A common condition in many mature GoM shelf fields is that the lower pressure limit of the wellbore is the stability gradient. In a typical well the lower limit is known as the pore pressure and the upper limit is known as the fracture gradient. Drilling fluid density typically is selected to remain within these two limits. If the pumped drilling fluid is too light, the well may begin to flow hydrocarbons from the open formation resulting in an influx. If the pumped drilling fluid is too heavy, it eventually breaks down the formation, resulting in fluid loss.

In this particular well, however, the stability gradient was the lower limit.
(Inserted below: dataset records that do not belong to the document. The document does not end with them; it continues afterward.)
## Adenine ribonucleotide biosynthesis, IMP => ADP,ATP (module M00049, complete in this genome)
1. IMP => N6-(1,2-Dicarboxyethyl)-AMP. GTP + IMP + L-Aspartate <=> GDP + Orthophosphate + N6-(1,2-Dicarboxyethyl)-AMP (R01135, EC 6.3.4.4). Catalysed by adenylosuccinate synthase: purA (THMIRHAS_14360).
2. N6-(1,2-Dicarboxyethyl)-AMP => AMP. N6-(1,2-Dicarboxyethyl)-AMP <=> Fumarate + AMP (R01083, EC 4.3.2.2). Catalysed by adenylosuccinate lyase: THMIRHAS_13880.
3. AMP => ADP. ATP + AMP <=> 2 ADP (R00127, EC 2.7.4.3). Catalysed by adenylate kinase: adk (THMIRHAS_23790).
4. ADP => ATP. ATP + NDP <=> ADP + Nucleoside triphosphate (R00331, EC 2.7.4.6). Catalysed by nucleoside-diphosphate kinase: ndk.

## Lipoic acid biosynthesis, plants and bacteria, octanoyl-ACP => dihydrolipoyl-E2/H (module M00881, complete in this genome)
1. Octanoyl-[acp] => [Lipoyl-carrier protein E2]-N6-octanoyl-L-lysine. Octanoyl-[acp] + Lipoyl-carrier protein E2 <=> [Lipoyl-carrier protein E2]-N6-octanoyl-L-lysine + Acyl-carrier protein (R12427, EC 2.3.1.181). Catalysed by lipoyl(octanoyl) transferase: lipB (THMIRHAS_07590).
2. [Lipoyl-carrier protein E2]-N6-octanoyl-L-lysine => Enzyme N6-(dihydrolipoyl)lysine. [Lipoyl-carrier protein E2]-N6-octanoyl-L-lysine + [Fe-S] cluster scaffold protein carrying a [4Fe-4S]2+ cluster + 2 S-Adenosyl-L-methionine + 2 Reduced [2Fe-2S] ferredoxin + 8 H+ <=> Enzyme N6-(dihydrolipoyl)lysine + [Fe-S] cluster scaffold protein + 2 Hydrogen sulfide + 4 Fe2+ + 2 L-Methionine + 2 5'-Deoxyadenosine + 2 Oxidized [2Fe-2S] ferredoxin (R12423, EC 2.8.1.8). Catalysed by lipoyl synthase: lipA (THMIRHAS_07580).
3. From the substrate of step 1: Octanoyl-[acp] => [Glycine cleavage system H]-N6-octanoyl-L-lysine. Octanoyl-[acp] + Glycine cleavage system H <=> [Glycine cleavage system H]-N6-octanoyl-L-lysine + Acyl-carrier protein (R12428, EC 2.3.1.181). Catalysed by lipoyl(octanoyl) transferase: lipB.
4. [Glycine cleavage system H]-N6-octanoyl-L-lysine => Dihydrolipoylprotein. [Glycine cleavage system H]-N6-octanoyl-L-lysine + [Fe-S] cluster scaffold protein carrying a [4Fe-4S]2+ cluster + 2 S-Adenosyl-L-methionine + 2 Reduced [2Fe-2S] ferredoxin + 8 H+ <=> Dihydrolipoylprotein + [Fe-S] cluster scaffold protein + 2 Hydrogen sulfide + 4 Fe2+ + 2 L-Methionine + 2 5'-Deoxyadenosine + 2 Oxidized [2Fe-2S] ferredoxin (R12424, EC 2.8.1.8). Catalysed by lipoyl synthase: lipA.

## Glutathione biosynthesis, glutamate => glutathione (module M00118, complete in this genome)
1. L-Glutamate => gamma-L-Glutamyl-L-cysteine. ATP + L-Glutamate + L-Cysteine <=> ADP + Orthophosphate + gamma-L-Glutamyl-L-cysteine (R00894, EC 6.3.2.2). Catalysed by glutamate---cysteine ligase: THMIRHAS_21280.
2. gamma-L-Glutamyl-L-cysteine => Glutathione. ATP + gamma-L-Glutamyl-L-cysteine + Glycine <=> ADP + Orthophosphate + Glutathione (R00497, EC 6.3.2.3). Catalysed by glutathione synthase: gshB_1 (THMIRHAS_15970), gshB_2 (THMIRHAS_21290).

When the stability gradient is higher than the pore pressure, if the bottomhole pressure drops too low, the wellbore is subject to instability and risk of collapse.

Hole instability is exacerbated by cyclical stress from making pipe connections in conventional drilling. Normal drilling consists of drillstring rotation and pumping fluid up the annulus creates an added pressure transmitted downhole. This is defined as equivalent circulating density (ECD). When drilling stops to make connections, a loss of bottomhole ECD is observed and the wellbore is relaxed. The continuous shifting of bottomhole pressure can cause wellbore fatigue, especially in unstable shale or ballooning formations. Using the CBHP variant of MPD, surface backpressure is applied during connections to compensate for any ECD lost and to prevent the wellbore from relaxing, thus retaining an intact wellbore.

To perform MPD, a rotating control device (RCD) is required to close the loop. The rendering represents the MPD equipment used to successfully execute the GoM project.

A successful side track

The second side track kicked off within the existing 6½-in. open-hole section and successfully reached total depth in the target sand. MPD maintained the wellbore pressure profile within the wellbore stability limit and the sand fracture gradient of the depleted sands. Static fluid density remained higher than pore pressure during the operation. The MPD control system also addressed the specific drilling challenges of the well, including hole instability.

Three times during drilling, the MPD control system increased equivalent mud weight to remediate packoffs due to shale instability. The system also was used to place and displace heavy mud during tripping. Due to the higher-than-expected wellbore stability gradient, a key objective of the MPD system was to modify the bottomhole equivalent circulating density (BH ECD) as necessary during drilling. The system maintained 12.8 ppg BH ECD equivalent while drilling at the start of the well, and increased the equivalent mud weight to 13.7 ppg at total depth.

MPD benefits

The MPD system enabled the operator to successfully reach the target depth, while mitigating wellbore stability hazards and quickly identifying small downhole losses and packoffs. Such losses and packoffs were mitigated by increasing bottomhole pressure, eliminating the time needed to increase mud weight. There was no serious influx, loss, or ballooning. The system also manipulated bottomhole pressure when zones with higher-than-expected wellbore stability gradients were encountered. Upon reaching total depth, a dynamic FIT was performed to 14 ppg without any losses.

The system's ability to control the annular pressure profile of the well resulted in a safe and efficient operation that enabled the operator to restart production in the mature, seemingly depleted formation. Automatic kick and loss detection helped control risks while drilling through rapidly changing pressures.

The success can be quantified by the months of planning and preparation involved. Both the operator and the drilling contractor underwent extensive MPD training prior to project kickoff. The rig team reviewed MPD procedures and practiced MPD connections before drilling out of the casing shoe. The learning curve for the drill crew built quickly and, as their confidence in MPD knowledge and process familiarity increased, the time required to execute various MPD tasks decreased on the second side track.

Moreover, the success of the operation has created opportunities for application of the MPD in similar mature or depleted wells. The operator is currently using the MPD system elsewhere in the GoM.